Haefele believes there is still “a lot of money on the
sidelines” in the US,
as investors are reluctant to pump money back into markets that don’t trust.
But while advisors and clients have “never really been 100 per cent in
agreement,” advisors find themselves in a particularly tough position.

While they, she explains, may be more sceptical in their
ability to achieve clients’ performance objectives in uncertain economic times,
this is intensified if clients remain unwilling to put money into the markets
and undertake responsible levels of risk in their portfolio allocation. “It’s a
very tricky dynamic.”

More women climb the
ranks of the wealthy 

With so much focus geared toward the significant of
communication - particularly in terms of how advisors interpret their clients’
perceptions, it is interesting to note that the Independent Advisor Outlook
study by Schwab revealed that women contribute to decision-making in finances
nearly 60 per cent of the time, either independently (21 per cent), or jointly
(38 per cent), and Haefele expects these figures to rise further, advocating
that it is “long overdue.”

“If you ask advisors who called the most [during the most
recent downturn], you get a 50:50 response in terms of proactive outreach from
male and female clients concerned about their portfolio,” she says.
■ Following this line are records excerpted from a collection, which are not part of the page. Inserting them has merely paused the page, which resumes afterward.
Zosma137g00090, Zosma137g00100, Zosma137g00230, Zosma137g00500, Zosma138g00060, Zosma138g00100, Zosma139g00140, Zosma139g00170, Zosma139g00180, Zosma13g00230, Zosma13g00320, Zosma13g00340, Zosma13g00630, Zosma13g00720, Zosma13g00820, Zosma13g00900, Zosma13g01160, Zosma13g01270, Zosma13g01290, Zosma13g01300, Zosma140g00110, Zosma140g00190, Zosma140g00240, Zosma140g00280, Zosma140g00290,
Zosma141g00150, Zosma1430g00010, Zosma143g00050, Zosma143g00060, Zosma144g00200, Zosma144g00210, Zosma144g00350, Zosma146g00070, Zosma146g00100, Zosma146g00110, Zosma146g00120, Zosma146g00310, Zosma146g00390, Zosma146g00550, Zosma146g00560, Zosma146g00620, Zosma146g00630, Zosma147g00020, Zosma147g00190, Zosma147g00340, Zosma148g00230, Zosma148g00310, Zosma148g00320, Zosma149g00060, Zosma149g00090,
Zosma149g00140, Zosma149g00240, Zosma149g00380, Zosma149g00390, Zosma14g00030, Zosma14g00090, Zosma14g00260, Zosma14g00470, Zosma14g00570, Zosma14g00690, Zosma14g00820, Zosma14g00830, Zosma14g00860, Zosma14g00870, Zosma14g00880, Zosma14g00990, Zosma14g01100, Zosma14g01210, Zosma14g01220, Zosma14g01360, Zosma150g00060, Zosma150g00090, Zosma150g00240, Zosma150g00260, Zosma153g00140,
Zosma153g00260, Zosma153g00310, Zosma154g00020, Zosma155g00130, Zosma155g00440, Zosma155g00450, Zosma156g00010, Zosma156g00050, Zosma156g00200, Zosma156g00300, Zosma156g00360, Zosma157g00090, Zosma157g00170, Zosma158g00080, Zosma158g00110, Zosma158g00230, Zosma158g00250, Zosma158g00300, Zosma158g00350, Zosma159g00090, Zosma159g00380, Zosma159g00400, Zosma15g00460, Zosma15g00580, Zosma15g00890,
Zosma15g01050, Zosma15g01110, Zosma15g01210, Zosma15g01250, Zosma15g01270, Zosma15g01750, Zosma160g00150, Zosma160g00260, Zosma160g00400, Zosma160g00410, Zosma161g00110, Zosma161g00600, Zosma161g00870, Zosma162g00220, Zosma162g00250, Zosma162g00420, Zosma162g00480, Zosma162g00490, Zosma162g00700, Zosma164g00180, Zosma165g00130, Zosma165g00140, Zosma165g00430, Zosma166g00280, Zosma166g00300,
Zosma166g00370, Zosma166g00430, Zosma166g00570, Zosma166g00660, Zosma166g00750, Zosma167g00050, Zosma168g00140, Zosma169g00060, Zosma169g00380, Zosma169g00490, Zosma16g00030, Zosma16g00180, Zosma16g00320, Zosma16g00560, Zosma16g00580, Zosma16g00830, Zosma16g00840, Zosma16g00860, Zosma16g01430, Zosma16g01440, Zosma16g01570, Zosma16g01700, Zosma16g01710, Zosma16g01760, Zosma16g01790,
Zosma170g00040, Zosma170g00080, Zosma170g00090, Zosma170g00220, Zosma170g00360, Zosma171g00490, Zosma172g00140, Zosma1730g00020, Zosma173g00160, Zosma174g00080, Zosma174g00090, Zosma174g00190, Zosma174g00300, Zosma174g00330, Zosma174g00350, Zosma174g00370, Zosma175g00420, Zosma176g00400, Zosma177g00420, Zosma178g00480, Zosma179g00150, Zosma179g00190, Zosma179g00200, Zosma179g00220, Zosma179g00230,
Zosma17g00050, Zosma17g00130, Zosma17g00360, Zosma17g00450, Zosma17g00650, Zosma17g00980, Zosma17g01100, Zosma17g01130, Zosma17g01210, Zosma17g01240, Zosma17g01250, Zosma17g01290, Zosma180g00060, Zosma180g00180, Zosma181g00060, Zosma181g00260, Zosma181g00360, Zosma181g00370, Zosma181g00430, Zosma182g00300, Zosma183g00100, Zosma183g00160, Zosma183g00250, Zosma183g00340, Zosma183g00370,
Zosma183g00400, Zosma185g00010, Zosma185g00110, Zosma185g00330, Zosma185g00390, Zosma185g00470, Zosma185g00490, Zosma185g00640, Zosma185g00650, Zosma186g00250, Zosma188g00090, Zosma188g00190, Zosma188g00200, Zosma189g00060, Zosma189g00140, Zosma189g00400, Zosma189g00410, Zosma189g00480, Zosma189g00640, Zosma18g00010, Zosma18g00100, Zosma18g00110, Zosma18g00160, Zosma18g00540, Zosma18g00730,
Zosma18g01050, Zosma18g01060, Zosma18g01130, Zosma18g01190, Zosma18g01290, Zosma18g01320, Zosma192g00080, Zosma192g00180, Zosma192g00190, Zosma192g00410, Zosma192g00550, Zosma193g00290, Zosma193g00380, Zosma194g00040, Zosma194g00100, Zosma195g00040, Zosma195g00160, Zosma195g00190, Zosma196g00020, Zosma196g00080, Zosma196g00090, Zosma196g00120, Zosma196g00350, Zosma196g00360, Zosma196g00480,
Zosma198g00100, Zosma198g00130, Zosma198g00280, Zosma199g00080, Zosma199g00170, Zosma19g00260, Zosma19g00270, Zosma19g00390, Zosma19g00800, Zosma19g00830, Zosma19g01340, Zosma1g00110, Zosma1g00120, Zosma1g00140, Zosma1g00440, Zosma1g00930, Zosma1g00970, Zosma1g01000, Zosma1g01010, Zosma1g01150, Zosma1g01480, Zosma1g01490, Zosma1g01990, Zosma1g02030, Zosma1g02070,
Zosma1g02230, Zosma1g03060, Zosma1g03520, Zosma1g03740, Zosma200g00090, Zosma200g00190, Zosma200g00200, Zosma201g00060, Zosma201g00070, Zosma201g00280, Zosma202g00550, Zosma203g00030, Zosma203g00060, Zosma205g00080, Zosma205g00120, Zosma205g00160, Zosma205g00420, Zosma206g00070, Zosma207g00120, Zosma207g00140, Zosma207g00150, Zosma208g00170, Zosma208g00230, Zosma208g00240, Zosma208g00270,
Zosma208g00330, Zosma209g00340, Zosma209g00420, Zosma20g00050, Zosma20g00400, Zosma20g00770, Zosma20g00780, Zosma20g00790, Zosma20g00830, Zosma20g01000, Zosma20g01110, Zosma20g01130, Zosma20g01430, Zosma20g01440, Zosma211g00060, Zosma213g00030, Zosma213g00050, Zosma213g00130, Zosma213g00140, Zosma214g00010, Zosma214g00270, Zosma215g00160, Zosma215g00170, Zosma215g00180, Zosma215g00220,
Zosma215g00240, Zosma215g00250, Zosma215g00260, Zosma215g00320, Zosma215g00330, Zosma216g00210, Zosma216g00220, Zosma216g00320, Zosma21g00040, Zosma21g00130, Zosma21g00480, Zosma21g00490, Zosma21g00920, Zosma21g00930, Zosma220g00020, Zosma220g00160, Zosma222g00170, Zosma222g00230, Zosma223g00050, Zosma223g00210, Zosma223g00340, Zosma223g00470, Zosma225g00110, Zosma225g00230, Zosma2264g00010,
Zosma226g00190, Zosma226g00200, Zosma227g00010, Zosma228g00100, Zosma22g00110, Zosma22g00760, Zosma22g00920, Zosma22g01130, Zosma22g01220, Zosma22g01240, Zosma22g01310, Zosma22g01400, Zosma230g00220, Zosma234g00170, Zosma234g00180, Zosma235g00130, Zosma235g00240, Zosma236g00200, Zosma237g00010, Zosma237g00090, Zosma237g00100, Zosma237g00190, Zosma237g00280, Zosma238g00040, Zosma239g00090,
Zosma239g00270, Zosma239g00280, Zosma23g00370, Zosma23g00380, Zosma23g00410, Zosma23g00420, Zosma23g00470, Zosma23g00600, Zosma23g00660, Zosma23g00830, Zosma23g00990, Zosma23g01010, Zosma23g01020, Zosma23g01490, Zosma240g00160, Zosma240g00270, Zosma241g00090, Zosma241g00280, Zosma241g00350, Zosma241g00360, Zosma241g00410, Zosma241g00430, Zosma243g00080, Zosma243g00090, Zosma246g00320,
Zosma246g00370, Zosma248g00040, Zosma248g00320, Zosma248g00370, Zosma248g00480, Zosma248g00490, Zosma24g00140, Zosma24g00160, Zosma24g00210, Zosma24g00220, Zosma24g00240, Zosma24g00320, Zosma24g00330, Zosma24g00400, Zosma24g00560, Zosma24g00570, Zosma24g00780, Zosma24g01270, Zosma24g01300, Zosma24g01390, Zosma250g00120, Zosma251g00020, Zosma251g00070, Zosma251g00080, Zosma251g00120,
# beta-Lactam resistance - Kineothrix sp. MB12-C1
KEGG pathway kib01501
Organism: Kineothrix sp. MB12-C1 (Prokaryotes > Bacteria > Clostridia > Kineothrix)
Only part of this genome's gene assignments is listed here.
Class: Human Diseases > Drug resistance: antimicrobial

The beta-lactam antibiotics are the most widely used group of antibiotics, which exert their effect by interfering with the structural crosslinking of peptidoglycans in bacterial cell walls. Over the past decades, a rapid increase in the number of beta-lactam-resistant clinical isolates is observed. Bacterial resistance to beta-lactam antibiotics can be achieved by any of the following strategies: producing inactivating enzymes called beta-lactamases, altering the beta-lactam targets of penicillin-binding proteins (PBPs), reducing transport of beta-lactams into the periplasmic space via changes in porins, and using the mechanisms for exclusion of beta-lactams by way of efflux pumps. Resistance may result from intrinsic properties of organisms, through gene mutations, and through plasmid- and transposon-specified genes.

Genes:
RBB56_14305: glycoside hydrolase family 3 protein [K01207; EC 3.2.1.52]
Organism: Zingiber officinale. Proteins placed by automatic annotation (unreviewed entries).

Sub-pathway: D-glucuronate from myo-inositol
Step 1 of 1: inositol oxygenase (EC 1.13.99.1). Genes: ZIOFF_068819 (A0A8J5C557), ZIOFF_067013 (A0A8J5CF79)
  myo-inositol + O2 = D-glucuronate + H2O + H(+) [RHEA:23696]

Pathway: myo-inositol degradation into D-glucuronate (polyol metabolism) in Zingiber officinale.
Myo-inositol degradation into D-glucuronate in Smithornis capensis

Class: Polyol metabolism. Proteins placed by automatic annotation (unreviewed entries).

Sub-pathway: D-glucuronate from myo-inositol
Step 1 of 1: inositol oxygenase (EC 1.13.99.1). Genes: Miox (SMICAP_R01361, A0A7K8R8T5)
  myo-inositol + O2 = D-glucuronate + H2O + H(+) [RHEA:23696]
Myo-inositol degradation into D-glucuronate in Neotoma lepida

Class: Polyol metabolism. Proteins placed by automatic annotation (unreviewed entries).

Sub-pathway: D-glucuronate from myo-inositol
Step 1 of 1: inositol oxygenase (EC 1.13.99.1). Genes: A6R68_12350 (A0A1A6H619)
  myo-inositol + O2 = D-glucuronate + H2O + H(+) [RHEA:23696]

Yet digging
a little deeper, the gender stereotype of women being the more emotional and irrational
investors “wasn’t so much the case.”

In fact, Haefele has observed that men emerged as the more irrational/emotional
investors, with “much more amplitude.” They were more angry, she says, and
“much more likely to abandon their plans in the heat of market conditions.”

The importance here, Haefele stresses, is that open lines of
communication are one of the “most correlated factors” steering the ultimate
decision for someone to leave an advisor. However, demographic similarities
shouldn’t matter, she says. “There’s a right advisor for everyone,” but it’s
just a question of being able to relate to one another.